Actor-Critic Methods

Define the $k$-step advantage estimator:

$\hat{A}_t^{(k)} = \sum_{l=0}^{k-1} \gamma^l \delta_{t+l} = -V_\phi(s_t) + r_t + \gamma r_{t+1} + \cdots + \gamma^{k-1} r_{t+k-1} + \gamma^k V_\phi(s_{t+k})$

The GAE estimator is the $\lambda$-weighted average:

$\hat{A}_t^{\text{GAE}} = (1-\lambda) \sum_{k=1}^{\infty} \lambda^{k-1} \hat{A}_t^{(k)} = \sum_{l=0}^{\infty} (\gamma\lambda)^l \delta_{t+l}$

When $V_\phi = V^\pi$ (perfect critic), all estimators are unbiased. When $V_\phi \neq V^\pi$, the bias of the $k$-step estimator is $O(\gamma^k \|V_\phi - V^\pi\|_\infty)$. longer rollouts reduce bias from an imperfect critic. The variance grows with $k$ because more random rewards are included. $\lambda$ interpolates between these extremes.
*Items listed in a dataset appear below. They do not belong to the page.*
UMP biosynthesis via de novo pathway in Cohnella luojiensis

Class: Pyrimidine metabolism. Proteins placed by automatic annotation (unreviewed entries).

Sub-pathway: (S)-dihydroorotate from bicarbonate
Step 1 of 3: carbamoyl-phosphate synthase (glutamine-hydrolyzing) (EC 6.3.5.5); glutaminase (EC 3.5.1.2). Genes: carA (E2980_01410, A0A4Y8M8Z6)
  hydrogencarbonate + L-glutamine + 2 ATP + H2O = carbamoyl phosphate + L-glutamate + 2 ADP + phosphate + 2 H(+) [RHEA:18633]
  L-glutamine + H2O = L-glutamate + NH4(+) [RHEA:15889]
Step 1 of 3: carbamoyl-phosphate synthase (glutamine-hydrolyzing) (EC 6.3.5.5); carbamoyl-phosphate synthase (ammonia) (EC 6.3.4.16). Genes: carB (E2980_01415, A0A4Y8M7H2)
  hydrogencarbonate + L-glutamine + 2 ATP + H2O = carbamoyl phosphate + L-glutamate + 2 ADP + phosphate + 2 H(+) [RHEA:18633]
  hydrogencarbonate + NH4(+) + 2 ATP = carbamoyl phosphate + 2 ADP + phosphate + 2 H(+) [RHEA:18029]
Step 2 of 3: aspartate carbamoyltransferase (EC 2.1.3.2). Genes: pyrB (E2980_15405, A0A4Y8LTC9)
  carbamoyl phosphate + L-aspartate = N-carbamoyl-L-aspartate + phosphate + H(+) [RHEA:20013]
Step 3 of 3: dihydroorotase (EC 3.5.2.3). Genes: pyrC (E2980_01405, A0A4Y8M712)
  (S)-dihydroorotate + H2O = N-carbamoyl-L-aspartate + H(+) [RHEA:24296]

Sub-pathway: orotate from (S)-dihydroorotate (quinone route)
Step 1 of 1: dihydroorotate dehydrogenase (quinone) (EC 1.3.5.2); dihydroorotate dehydrogenase (NAD(+)) (EC 1.3.1.14). Genes: pyrD (E2980_03085, A0A4Y8M560)
  (S)-dihydroorotate + a quinone = orotate + a quinol [RHEA:30187]
  (S)-dihydroorotate + NAD(+) = orotate + NADH + H(+) [RHEA:13513]

Sub-pathway: UMP from orotate
Step 1 of 2: orotate phosphoribosyltransferase (EC 2.4.2.10). Genes: pyrE (E2980_01425, A0A4Y8M864)
  orotidine 5'-phosphate + diphosphate = orotate + 5-phospho-alpha-D-ribose 1-diphosphate [RHEA:10380]
Step 2 of 2: orotidine-5'-phosphate decarboxylase (EC 4.1.1.23). Genes: pyrF (E2980_01420, A0A4Y8MBR6)
  orotidine 5'-phosphate + H(+) = UMP + CO2 [RHEA:11596]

A perfect critic gives zero-variance advantage estimates via one-step TD. An imperfect critic introduces bias, which you can reduce by relying more on actual observed rewards (larger $\lambda$). GAE provides a smooth dial between trusting the critic ($\lambda = 0$) and trusting the data ($\lambda = 1$). In practice, $\lambda = 0.95$ is a common default.
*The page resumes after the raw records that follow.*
Organism: Sedimentisphaera cyanobacteriorum. Proteins placed by automatic annotation (unreviewed entries).

Sub-pathway: (S)-dihydroorotate from bicarbonate
Step 1 of 3: carbamoyl-phosphate synthase (glutamine-hydrolyzing) (EC 6.3.5.5); glutaminase (EC 3.5.1.2). Genes: carA (L21SP3_00091, A0A1Q2HM29)
  hydrogencarbonate + L-glutamine + 2 ATP + H2O = carbamoyl phosphate + L-glutamate + 2 ADP + phosphate + 2 H(+) [RHEA:18633]
  L-glutamine + H2O = L-glutamate + NH4(+) [RHEA:15889]
Step 1 of 3: carbamoyl-phosphate synthase (glutamine-hydrolyzing) (EC 6.3.5.5); carbamoyl-phosphate synthase (ammonia) (EC 6.3.4.16). Genes: carB (L21SP3_00092, A0A1Q2HM75)
  hydrogencarbonate + L-glutamine + 2 ATP + H2O = carbamoyl phosphate + L-glutamate + 2 ADP + phosphate + 2 H(+) [RHEA:18633]
  hydrogencarbonate + NH4(+) + 2 ATP = carbamoyl phosphate + 2 ADP + phosphate + 2 H(+) [RHEA:18029]
Step 2 of 3: aspartate carbamoyltransferase (EC 2.1.3.2). Genes: pyrB (L21SP3_00130, A0A1Q2HM67)
  carbamoyl phosphate + L-aspartate = N-carbamoyl-L-aspartate + phosphate + H(+) [RHEA:20013]
Step 3 of 3: dihydroorotase (EC 3.5.2.3). Genes: pyrC (L21SP3_00129, A0A1Q2HM93)
  (S)-dihydroorotate + H2O = N-carbamoyl-L-aspartate + H(+) [RHEA:24296]

Sub-pathway: UMP from orotate
Step 1 of 2: orotate phosphoribosyltransferase (EC 2.4.2.10). Genes: pyrE (L21SP3_00370, A0A1Q2HMX1)
  orotidine 5'-phosphate + diphosphate = orotate + 5-phospho-alpha-D-ribose 1-diphosphate [RHEA:10380]
Step 2 of 2: orotidine-5'-phosphate decarboxylase (EC 4.1.1.23). Genes: L21SP3_00610 (A0A1Q2HMQ5)
  orotidine 5'-phosphate + H(+) = UMP + CO2 [RHEA:11596]

Not placed at a step:
Member. Genes: pyrD (L21SP3_02106, A0A1Q2HS37)
  (S)-dihydroorotate + A = orotate + AH2 [RHEA:18073]

Pathway: UMP biosynthesis via de novo pathway (pyrimidine metabolism) in Sedimentisphaera cyanobacteriorum.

Without GAE, you must choose between one-step TD (biased but stable) and Monte Carlo returns (unbiased but noisy). GAE gives a principled middle ground and is used in every modern policy gradient implementation, including PPO.
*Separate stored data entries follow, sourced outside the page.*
UMP biosynthesis via de novo pathway in Lepisosteus oculatus

Class: Pyrimidine metabolism. Proteins placed by automatic annotation (unreviewed entries).

Sub-pathway: (S)-dihydroorotate from bicarbonate
Step 2 of 3: aspartate carbamoyltransferase (EC 2.1.3.2); carbamoyl-phosphate synthase (glutamine-hydrolyzing) (EC 6.3.5.5); dihydroorotase (EC 3.5.2.3); carbamoyl-phosphate synthase (ammonia) (EC 6.3.4.16); glutaminase (EC 3.5.1.2). Genes: ENSLOCG00000015871.1 (W5NFY8)
  carbamoyl phosphate + L-aspartate = N-carbamoyl-L-aspartate + phosphate + H(+) [RHEA:20013]
  hydrogencarbonate + L-glutamine + 2 ATP + H2O = carbamoyl phosphate + L-glutamate + 2 ADP + phosphate + 2 H(+) [RHEA:18633]
  (S)-dihydroorotate + H2O = N-carbamoyl-L-aspartate + H(+) [RHEA:24296]
  hydrogencarbonate + NH4(+) + 2 ATP = carbamoyl phosphate + 2 ADP + phosphate + 2 H(+) [RHEA:18029]
  L-glutamine + H2O = L-glutamate + NH4(+) [RHEA:15889]

Sub-pathway: orotate from (S)-dihydroorotate (quinone route)
Step 1 of 1: dihydroorotate dehydrogenase (quinone) (EC 1.3.5.2). Genes: ENSLOCG00000004457.1 (W5MAC5)
  (S)-dihydroorotate + a quinone = orotate + a quinol [RHEA:30187]

Sub-pathway: UMP from orotate
Step 2 of 2: orotidine-5'-phosphate decarboxylase (EC 4.1.1.23); orotate phosphoribosyltransferase (EC 2.4.2.10). Genes: ENSLOCG00000005441.1 (W5MDU9)
  orotidine 5'-phosphate + H(+) = UMP + CO2 [RHEA:11596]
  orotidine 5'-phosphate + diphosphate = orotate + 5-phospho-alpha-D-ribose 1-diphosphate [RHEA:10380]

Define the probability ratio $r_t(\theta) = \frac{\pi_\theta(a_t|s_t)}{\pi_{\theta_{\text{old}}}(a_t|s_t)}$. The PPO-Clip objective is:

$L^{\text{CLIP}}(\theta) = \mathbb{E}_t \left[ \min\Big( r_t(\theta) \hat{A}_t, \;\; \text{clip}(r_t(\theta), 1-\epsilon, 1+\epsilon) \hat{A}_t \Big) \right]$

where $\epsilon$ (typically 0.1 to 0.2) limits how far the new policy can deviate from the old one in a single update.

Effect of the clipping:

• When $\hat{A}_t > 0$ (good action): the objective is $\min(r_t \hat{A}_t, (1+\epsilon)\hat{A}_t)$, capping the benefit of increasing the action probability
• When $\hat{A}_t < 0$ (bad action): the objective is $\min(r_t \hat{A}_t, (1-\epsilon)\hat{A}_t)$, capping the penalty reduction from decreasing the action probability

TRPO solves a constrained optimization problem (maximize surrogate subject to KL constraint), which requires second-order methods. PPO approximates this with a simple clipping trick: if the policy ratio moves too far from 1, the gradient is zeroed out, preventing destructively large updates. The result is a first-order algorithm that is nearly as stable as TRPO and much simpler to implement.

PPO is the algorithm used in RLHF for training instruction-following language models. Its simplicity (no KL constraint optimization, no conjugate gradients) makes it the default choice whenever policy optimization is needed. The clipping mechanism is the key innovation. It provides a soft trust region without the computational overhead of TRPO.

In maximum entropy RL, the objective augments the standard return with an entropy term:

$J(\pi) = \sum_{t=0}^{\infty} \gamma^t \mathbb{E}\left[ r_t + \alpha \, H[\pi(\cdot|s_t)] \right]$

The corresponding soft Bellman equation is:

$V^\pi(s) = \mathbb{E}_{a \sim \pi}\left[ Q^\pi(s,a) - \alpha \log \pi(a|s) \right]$

$Q^\pi(s,a) = R(s,a) + \gamma \mathbb{E}_{s' \sim P}\left[ V^\pi(s') \right]$

The optimal policy is the Boltzmann distribution: $\pi^*(a|s) \propto \exp(Q^*(s,a)/\alpha)$.

SAC adds a reward for being uncertain. The agent is encouraged to find all good actions, not just the single best one. This leads to better exploration and more robust policies. The temperature $\alpha$ controls how much randomness the policy retains. high $\alpha$ means more exploration, low $\alpha$ approaches the standard (deterministic) optimal policy.

SAC achieves state-of-the-art performance on continuous control benchmarks (robotic locomotion, manipulation). Its key advantages: (1) it is off-policy (uses a replay buffer, so it is sample-efficient), (2) the entropy bonus provides automatic exploration, and (3) it avoids the brittle hyperparameter tuning of epsilon-greedy or noise-based exploration.